Material provided:
4-hydroxyphenylacetate degradation
- H+ + 5-Carboxy-2-oxohept-3-enedioate <=> CO2 + 2-Oxohept-3-enedioate in the cytosol. 5-Oxopent-3-ene-1,2,5-tricarboxylate carboxy-lyase (EC 4.1.1.68), encoded by 1423801_._3_._peg_._2798.

dibenzothiophene desulfurization
- H2O + 2'-Hydroxybiphenyl-2-sulfinate <=> Sulfite + 2-Biphenylol in the cytosol. 2'-hydroxybiphenyl-2-sulfinate sulfohydrolase (EC 3.13.1.3), encoded by 1423801_._3_._peg_._2396 or 1423801_._3_._peg_._3353.

acetoin degradation
- NAD + CoA + ACTN <=> NADH + Acetyl-CoA + H+ + Acetaldehyde in the cytosol. acetyl-CoA:acetoin O-acetyltransferase (EC 2.3.1.190), encoded by (1423801_._3_._peg_._3472 or 1423801_._3_._peg_._3473) and 1423801_._3_._peg_._3470 and 1423801_._3_._peg_._3471 and 1423801_._3_._peg_._3475.

Carotenoid biosynthesis
- Violaxanthin <=> Neoxanthin in the cytosol. violaxanthin-neoxanthin isomerase (epoxide-opening) (EC 5.3.99.9), encoded by 1423801_._3_._peg_._2635 or 1423801_._3_._peg_._277 or 1423801_._3_._peg_._3012.
- 9'-cis-Neoxanthin <=> 9-cis-Violaxanthin in the cytosol. violaxanthin-neoxanthin isomerase (epoxide-opening) (EC 5.3.99.9), encoded by 1423801_._3_._peg_._2635 or 1423801_._3_._peg_._277 or 1423801_._3_._peg_._3012.

Cyanoamino acid metabolism
- (Z)-Phenylacetaldehyde oxime <=> H2O + Benzyl cyanide in the cytosol. (Z)-phenylacetaldehyde-oxime hydro-lyase (EC 4.99.1.7), encoded by 1423801_._3_._peg_._2455.

Metabolism of xenobiotics by cytochrome P450
- NADH + H+ + Chloral hydrate <=> H2O + NAD + Trichloroethanol in the cytosol. Trichloroethanol:NAD+ oxidoreductase (EC 1.1.1.1), encoded by 1423801_._3_._peg_._217 or 1423801_._3_._peg_._218 or 1423801_._3_._peg_._2566 or 1423801_._3_._peg_._2567 or 1423801_._3_._peg_._2568.

Glycosphingolipid biosynthesis - ganglio series
- CMP-N-acetylneuraminate + GM3 <=> CMP + H+ + GD3 in the cytosol. CMP-N-acetylneuraminate:alpha-N-acetylneuraminyl-2,3-beta-D-galactoside alpha-2,8-N-acetylneuraminyltransferase (EC 2.4.99.8), encoded by 1423801_._3_._peg_._752.

Benzoate degradation
- H+ + 4-Carboxymuconolactone => CO2 + 3-oxoadipate-enol-lactone in the cytosol. 4-Carboxymuconolactone carboxy-lyase (EC 4.1.1.44), encoded by 1423801_._3_._peg_._587 or 1423801_._3_._peg_._629.
- H2O + NAD + CO2 + Quinol => NADH + O2 + 2 H+ + 4-Hydroxybenzoate in the cytosol. 4-hydroxybenzoate,NADH:oxygen oxidoreductase (1-hydroxylating, decarboxylating) (EC 1.14.13.64), no gene assigned.

L-methionine salvage from L-homocysteine
- Homocysteine + S-Methyl-L-methionine <=> 2 L-Methionine + H+ in the cytosol. S-methylmethionine homocysteine transmethylase (EC 2.1.1.10), encoded by 1423801_._3_._peg_._1523.

Zeatin biosynthesis
- ATP + DMAPP <=> PPi + H+ + Isopentenyl-ATP in the cytosol. 2-Isopentenyl-diphosphate:ATP delta2-isopentenyltransferase (EC 2.5.1.-, 2.5.1.112), encoded by 1423801_._3_._peg_._1017 or 1423801_._3_._peg_._1018.
- ADP + DMAPP <=> PPi + H+ + Isopentenyl-ADP in the cytosol. 2-Isopentenyl-diphosphate:ADP delta2-isopentenyltransferase (EC 2.5.1.-, 2.5.1.112), encoded by 1423801_._3_._peg_._1017 or 1423801_._3_._peg_._1018.

L-lysine biosynthesis V
- NADPH + H+ + N2-Acetyl-L-aminoadipyl-delta-phosphate => NADP + Phosphate + N2-Acetyl-L-aminoadipate semialdehyde in the cytosol. rxn04658 (EC 1.2.1.-), encoded by 1423801_._3_._peg_._3349 or 1423801_._3_._peg_._3350 or 1423801_._3_._peg_._495.

Sesquiterpenoid and triterpenoid biosynthesis
- Farnesyldiphosphate <=> PPi + H+ + alpha-Farnesene in the cytosol. (2E,6E)-farnesyl-diphosphate lyase [(3E,6E)-alpha-farnesene-forming] (EC 4.2.3.46), encoded by 1423801_._3_._peg_._1767.

superpathway of cytosolic glycolysis (plants), pyruvate dehydrogenase and TCA cycle
- NAD + CoA + 2-Oxoglutarate <=> NADH + CO2 + Succinyl-CoA in the cytosol. 2-Oxoglutarate dehydrogenase complex (EC 1.2.1.M9, 1.2.4.2, 1.8.1.4), encoded by 1423801_._3_._peg_._1515 or 1423801_._3_._peg_._1516.

Drug metabolism - other enzymes
- PRPP + 5-FU <=> PPi + 5-Fluorouridine monophosphate in the cytosol. 5-fluorouridine monophosphate:diphosphate phospho-alpha-D-ribosyl-transferase (EC 2.4.2.10), encoded by 1423801_._3_._peg_._397.
- H2O + H+ + 5'-Deoxy-5-fluorocytidine <=> NH3 + Doxifluridine in the cytosol. 5'-deoxy-5-fluorocytidine aminohydrolase (EC 3.5.4.5), encoded by 1423801_._3_._peg_._750.

Styrene degradation
- H2O + Acrylamide => NH3 + Acrylate in the cytosol. AMID5 (EC 3.5.1.4), encoded by 1423801_._3_._peg_._1074.

C5-Branched dibasic acid metabolism
- CO2 + 2-Oxobutyrate <=> H+ + Methyloxaloacetate in the cytosol. methyloxaloacetate carboxy-lyase (2-oxobutanoate-forming) (EC 4.1.1.3), encoded by 1423801_._3_._peg_._682.

Tyrosine metabolism
- H+ + 5-Carboxy-2-oxohept-3-enedioate => CO2 + 2-Hydroxyhepta-2,4-dienedioate in the cytosol. 5-Oxopent-3-ene-1,2,5-tricarboxylate carboxy-lyase (EC 4.1.1.68), encoded by 1423801_._3_._peg_._2798.
- NAD + 3,4-Dihydroxyphenylethyleneglycol <=> NADH + H+ + 3,4-Dihydroxymandelaldehyde in the cytosol. 3,4-Dihydroxyphenylethyleneglycol:NAD+ oxidoreductase (EC 1.1.1.1), encoded by 1423801_._3_._peg_._217 or 1423801_._3_._peg_._218 or 1423801_._3_._peg_._2566 or 1423801_._3_._peg_._2567 or 1423801_._3_._peg_._2568.

sedoheptulose bisphosphate bypass
- ATP + Sedoheptulose7-phosphate <=> ADP + H+ + Sedoheptulose 1,7-bisphosphate in the cytosol. ATP:Sedoheptulose 7-phosphate 1-phosphotransferase (EC 2.7.1.11), encoded by 1423801_._3_._peg_._1123 or 1423801_._3_._peg_._33.

pentose phosphate pathway (oxidative branch) I
- NADP + D-glucose-6-phosphate <=> NADPH + H+ + 6-phospho-D-glucono-1-5-lactone in the cytosol. D-glucose-6-phosphate:NADP+ 1-oxidoreductase (EC 1.1.1.363, 1.1.1.49), encoded by 1423801_._3_._peg_._451.

superpathway of pentose and pentitol degradation
- D-Arabinonate <=> H2O + 2-Dehydro-3-deoxy-D-xylonate in the cytosol. D-Arabinonate hydro-lyase (EC 4.2.1.5), encoded by 1423801_._3_._peg_._1745.

superpathway of branched chain amino acid biosynthesis
- NADPH + H+ + 2-Aceto-2-hydroxybutanoate => NADP + 2,3-Dihydroxy-3-methylvalerate in the cytosol. ketol-acid reductoisomerase (2-Acetolactate) (EC 1.1.1.86), no gene assigned.

enterobacterial common antigen biosynthesis
- UDP-N-acetylglucosamine + Undecaprenylphosphate => UMP + Undecaprenyl diphospho N-acetyl-glucosamine in the cytosol. UDP-N-acetyl-D-glucosamine:undecaprenyl-phosphate N-acetyl-D-glucosamine phosphotransferase (EC 2.7.8.33), no gene assigned.

L-leucine degradation I
- NAD + CoA + 4MOP => NADH + CO2 + Isovaleryl-CoA in the cytosol. 4-methyl-2-oxopentanoate:NAD+ oxidoreductase (CoA-mehtylpropanoylating) (EC 1.2.1.25), no gene assigned.

L-isoleucine degradation I
- NAD + CoA + 3MOP => NADH + CO2 + 2-Methylbutyryl-CoA in the cytosol. (S)-3-methyl-2-oxopentanoate:NAD+ 2-oxidoreductase (CoA-methylbutanoylating) (EC 1.2.1.-, 1.2.1.25), no gene assigned.

trehalose biosynthesis I
- UDP + Trehalose 6-phosphate => UDP-glucose + D-glucose-6-phosphate in the cytosol. UDPglucose:D-glucose-6-phosphate 1-alpha-D-glucosyltransferase (EC 2.4.1.15), no gene assigned.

Required action: Beginning at the line with "- NAD + CoA + 2-Oxoglutarate" and stopping after the line with "- H+ + 5-Carboxy-2-oxohept-3-enedioate =>", please write out every line of the data above exactly and nothing else.

Finished exercise:
- NAD + CoA + 2-Oxoglutarate <=> NADH + CO2 + Succinyl-CoA in the cytosol. 2-Oxoglutarate dehydrogenase complex (EC 1.2.1.M9, 1.2.4.2, 1.8.1.4), encoded by 1423801_._3_._peg_._1515 or 1423801_._3_._peg_._1516.

Drug metabolism - other enzymes
- PRPP + 5-FU <=> PPi + 5-Fluorouridine monophosphate in the cytosol. 5-fluorouridine monophosphate:diphosphate phospho-alpha-D-ribosyl-transferase (EC 2.4.2.10), encoded by 1423801_._3_._peg_._397.
- H2O + H+ + 5'-Deoxy-5-fluorocytidine <=> NH3 + Doxifluridine in the cytosol. 5'-deoxy-5-fluorocytidine aminohydrolase (EC 3.5.4.5), encoded by 1423801_._3_._peg_._750.

Styrene degradation
- H2O + Acrylamide => NH3 + Acrylate in the cytosol. AMID5 (EC 3.5.1.4), encoded by 1423801_._3_._peg_._1074.

C5-Branched dibasic acid metabolism
- CO2 + 2-Oxobutyrate <=> H+ + Methyloxaloacetate in the cytosol. methyloxaloacetate carboxy-lyase (2-oxobutanoate-forming) (EC 4.1.1.3), encoded by 1423801_._3_._peg_._682.

Tyrosine metabolism
- H+ + 5-Carboxy-2-oxohept-3-enedioate => CO2 + 2-Hydroxyhepta-2,4-dienedioate in the cytosol. 5-Oxopent-3-ene-1,2,5-tricarboxylate carboxy-lyase (EC 4.1.1.68), encoded by 1423801_._3_._peg_._2798.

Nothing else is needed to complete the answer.